Praia que o mar brandamente
Repele ou acaricia,
Em que as auras vem carpir-se
À volta do meio-dia,
E a tarde espalhar frescura,
Sombras e melancolia;
Linda praia debruada
De alvejante, fina areia,
Por que só tua lembrança
O espírito me encadeia?
Quem te deu tamanho encanto?
Onde está a tua sereia?
Lembrou-se também e com saudade, do dia em que embarcara no Juparanã com
destino ao Rio de Janeiro. Reconheceu as edificações achatadas da praia. Eram armazéns construídos de tábuas, com letreiros apagados, um pouco para
cima da única e larga porta. O sol faiscava nas telhas de zinco. Homens quase nús, em carreiros, como formigas, iam e vinham esmagados por grandes
fardos. Aquelas construções chamavam-se trapiches.
As pontes de pranchões alcatroados alongavam-se pela lama do estuário e alcançavam o
canal. Eram construídas sobre mourões quadrados. A maré, que subia naquele momento, abraçava os madeiros e os envolvia em placas irisadas de óleo.
Apareciam raízes, ouviam-se estalidos, caranguejos fugiam pelos buracos instantaneamente secos. Na extremidade das pontes dos trapiches, havia
embarcações atracadas nos serviços de carga e descarga.
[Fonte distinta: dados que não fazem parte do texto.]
  2-Phospho-D-glycerate <=> 3-Phospho-D-glycerate (R01518, EC 5.4.2.11, 5.4.2.12). Catalysed by 2,3-bisphosphoglycerate-dependent phosphoglycerate mutase: G8759_12350; 2,3-bisphosphoglycerate-independent phosphoglycerate mutase: G8759_26915.
  alpha-D-Glucose 6-phosphate <=> beta-D-Fructose 6-phosphate (R02740, EC 5.3.1.9). Catalysed by glucose-6-phosphate isomerase: pgi.
  Homogentisate <=> 4-Maleylacetoacetate. Homogentisate + Oxygen <=> 4-Maleylacetoacetate (R02519, EC 1.13.11.5). Catalysed by homogentisate 1,2-dioxygenase: G8759_06095.
  3,4-Dihydroxybenzoate <=> 3-Carboxy-cis,cis-muconate. 3,4-Dihydroxybenzoate + Oxygen <=> 3-Carboxy-cis,cis-muconate (R01631, EC 1.13.11.3). Catalysed by protocatechuate 3,4-dioxygenase, beta subunit: G8759_25495.
  2,3-Dihydroxytoluene <=> 2-Hydroxy-6-keto-2,4-heptadienoate. 2,3-Dihydroxytoluene + Oxygen <=> 2-Hydroxy-6-keto-2,4-heptadienoate (R04089, EC 1.13.11.2). Catalysed by catechol 2,3-dioxygenase: G8759_04110.
  Formaldehyde <=> Formate. Formaldehyde + NAD+ + H2O <=> Formate + NADH + H+ (R00604, EC 1.2.1.46). Catalysed by glutathione-independent formaldehyde dehydrogenase: fdhA (G8759_09805).
  D-Gluconic acid <=> 6-Phospho-D-gluconate. ATP + D-Gluconic acid <=> ADP + 6-Phospho-D-gluconate (R01737, EC 2.7.1.12). Catalysed by gluconokinase: G8759_11835.
  D-Gluconic acid <=> 2-Keto-D-gluconic acid. D-Gluconic acid + FAD <=> 2-Keto-D-gluconic acid + FADH2 (R01741, EC 1.1.99.3). Catalysed by gluconate 2-dehydrogenase gamma chain: G8759_01540.
  2-Dehydro-3-deoxy-D-gluconate <=> (4S)-4,6-Dihydroxy-2,5-dioxohexanoate. 2-Dehydro-3-deoxy-D-gluconate + NAD+ <=> (4S)-4,6-Dihydroxy-2,5-dioxohexanoate + NADH + H+ (R01542, EC 1.1.1.127). Catalysed by 2-dehydro-3-deoxy-D-gluconate 5-dehydrogenase: G8759_21285, G8759_32645.
  L-Aspartate 4-semialdehyde <=> (2S,4S)-4-Hydroxy-2,3,4,5-tetrahydrodipicolinate. L-Aspartate 4-semialdehyde + Pyruvate <=> (2S,4S)-4-Hydroxy-2,3,4,5-tetrahydrodipicolinate + H2O (R10147, EC 4.3.3.7). Catalysed by 4-hydroxy-tetrahydrodipicolinate synthase: G8759_13770, G8759_25935.
  L-2,4-Diaminobutanoate <=> 1,3-Diaminopropane. L-2,4-Diaminobutanoate <=> 1,3-Diaminopropane + CO2 (R07650, EC 4.1.1.86). Catalysed by L-2,4-diaminobutyrate decarboxylase: G8759_11995.
  3-Hydroxypimeloyl-CoA <=> 3-Oxopimeloyl-CoA. 3-Hydroxypimeloyl-CoA + NAD+ <=> 3-Oxopimeloyl-CoA + NADH + H+ (R05305, EC 1.1.1.35). Catalysed by 3-hydroxyacyl-CoA dehydrogenase / enoyl-CoA hydratase / 3-hydroxybutyryl-CoA epimerase: G8759_34390; 3-hydroxyacyl-CoA dehydrogenase: G8759_04715.
  3-Oxopimeloyl-CoA <=> Glutaryl-CoA. 3-Oxopimeloyl-CoA + CoA <=> Glutaryl-CoA + Acetyl-CoA (R05586, EC 2.3.1.16). Catalysed by acetyl-CoA acyltransferase: G8759_35490.
  Xanthine <=> Urate. Xanthine + NAD+ + H2O <=> Urate + NADH + H+ (R02103, EC 1.17.1.4). Catalysed by xanthine dehydrogenase YagR molybdenum-binding subunit: G8759_19660, G8759_35025; xanthine dehydrogenase YagS FAD-binding subunit: G8759_19655, G8759_35030; xanthine dehydrogenase small subunit: G8759_09090; xanthine dehydrogenase large subunit: G8759_09085; xanthine dehydrogenase YagT iron-sulfur-binding subunit: G8759_19650, G8759_35035.
  Urate <=> 5-Hydroxyisourate. Urate + Oxygen + H2O <=> 5-Hydroxyisourate + Hydrogen peroxide (R02106, EC 1.7.3.3). Catalysed by urate oxidase: pucL (G8759_09020).
  5-Hydroxyisourate <=> 5-Hydroxy-2-oxo-4-ureido-2,5-dihydro-1H-imidazole-5-carboxylate. 5-Hydroxyisourate + H2O <=> 5-Hydroxy-2-oxo-4-ureido-2,5-dihydro-1H-imidazole-5-carboxylate (R06601, EC 3.5.2.17). Catalysed by 5-hydroxyisourate hydrolase: uraH (G8759_08995).
  5-Hydroxy-2-oxo-4-ureido-2,5-dihydro-1H-imidazole-5-carboxylate <=> (S)-Allantoin. 5-Hydroxy-2-oxo-4-ureido-2,5-dihydro-1H-imidazole-5-carboxylate <=> (S)-Allantoin + CO2 (R06604, EC 4.1.1.97). Catalysed by 2-oxo-4-hydroxy-4-carboxy-5-ureidoimidazoline decarboxylase: uraD (G8759_09000).
  (S)-Allantoin <=> Allantoate. (S)-Allantoin + H2O <=> Allantoate (R02425, EC 3.5.2.5). Catalysed by allantoinase: allB (G8759_09015).
  Urea <=> HCO3- + Ammonia. Urea + 2 H2O <=> HCO3- + 2 Ammonia (R13420, EC 3.5.1.5). Catalysed by urease subunit alpha: ureC (G8759_09055); urease subunit beta: G8759_09060; urease subunit gamma: ureA (G8759_09065).
  Ammonia <=> L-Glutamine. ATP + L-Glutamate + Ammonia <=> ADP + Orthophosphate + L-Glutamine (R00253, EC 6.3.1.2). Catalysed by glutamine synthetase: G8759_06895, G8759_24655, G8759_24690.
  Allantoate <=> (S)-Ureidoglycine. Allantoate + H2O <=> (S)-Ureidoglycine + Ammonia + CO2 (R02423, EC 3.5.3.9). Catalysed by allantoate deiminase: G8759_09010.
  (S)-Ureidoglycine <=> (S)-Ureidoglycolate. (S)-Ureidoglycine + H2O <=> (S)-Ureidoglycolate + Ammonia (R05554, EC 3.5.3.26). Catalysed by (S)-ureidoglycine aminohydrolase: G8759_09005.
  1,3,7-Trimethyluric acid <=> 3,6,8-Trimethylallantoin. 1,3,7-Trimethyluric acid + Oxygen + 2 H2O <=> 3,6,8-Trimethylallantoin + CO2 + Hydrogen peroxide (R07981, EC 1.7.3.3). Catalysed by urate oxidase: pucL.
  Acrylic acid <=> Acrylamide. Acrylic acid + Ammonia <=> Acrylamide + H2O (R05551, EC 3.5.1.4). Catalysed by amidase: G8759_05490, G8759_25815, G8759_27705, G8759_27785.
  3'-Phosphoadenylyl sulfate <=> Adenylyl sulfate. 3'-Phosphoadenylyl sulfate + H2O <=> Adenylyl sulfate + Orthophosphate (R00508, EC 3.1.3.7). Catalysed by bifunctional oligoribonuclease and PAP phosphatase NrnA: G8759_03490.
  Sulfite <=> Sulfate. Sulfite + H2O + 2 Ferricytochrome c <=> Sulfate + 2 Ferrocytochrome c + 2 H+ (R00528, EC 1.8.2.1). Catalysed by sulfite dehydrogenase (cytochrome) subunit A: G8759_18400.
  O-Succinyl-L-homoserine + Hydrogen sulfide <=> L-Homocysteine + Succinate (R01288, EC 2.5.1.48, 2.5.1.-). Catalysed by cystathionine gamma-synthase: G8759_18110, G8759_18280; O-succinylhomoserine sulfhydrylase: G8759_20485.
Beta-alanine metabolism in Enterococcus faecalis TX0109
Subsystem of AGORA2 Enterococcus faecalis TX0109, a genome-scale metabolic model of Enterococcus faecalis TX0109, version 2.01. It holds 5 reactions and 9 genes.

reaction | equation | compartment | EC | gene rule | PMID
Aminobutyraldehyde Dehydrogenase | 4-Aminobutanal + Water + Nicotinamide adenine dinucleotide -> 4-Aminobutanoate + 2 proton + Nicotinamide adenine dinucleotide - reduced | cytosol | 1.2.1.-, 1.2.1.19, 1.2.1.3 | (WP_002367645.1 or WP_002357511.1) or (WP_002397810.1 or HMPREF9505_RS12600) | -
4-Aminobutyraldehyde:nad[c]+ oxidoreductase | 4-Aminobutanal + Water + Nicotinamide adenine dinucleotide phosphate <-> 4-Aminobutanoate + 2 proton + Nicotinamide adenine dinucleotide phosphate - reduced | cytosol | 1.2.1.3 | WP_002357511.1 or WP_002367645.1 | -
Beta-Aminopropion Aldehyde:NAD+ Oxidoreductase | beta-Aminopropion aldehyde + Water + Nicotinamide adenine dinucleotide -> beta-alanine + 2 proton + Nicotinamide adenine dinucleotide - reduced | cytosol | - | WP_002357511.1 or WP_002367645.1 | -
N-(D-1-carboxyethyl)-beta-alanine:NAD+ oxidoreductase(beta-alanine-forming) | beta-Alanopine + Water + Nicotinamide adenine dinucleotide <-> beta-alanine + proton + Nicotinamide adenine dinucleotide - reduced + Pyruvate | cytosol | - | WP_002355209.1 or WP_002365665.1 or HMPREF9505_RS15490 | -
N-Acetyl-beta-alanine amidohydrolase | Water + N-Acetyl-beta-alanine <-> Acetate + beta-alanine | cytosol | - | HMPREF9505_RS11360 or WP_002357814.1 | -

Eram navios de vela e vapores de roda".
Notas explicativas:
(1) - Ver a localização do
rancho de tropeiros, da casa-grande da Fazenda dos Jesuítas, do engenho de Geraldo Henrique Brunckenn (avô de Afonso Schmidt), bem como a ponte na
ilustração "Cubatão em 1852", de Costa e Silva Sobrinho à fl. 137 do livro Romagem pela Terra dos Andradas.
(2)
Rua de Santo Antonio, depois S. Francisco, é hoje a Rua do Comércio.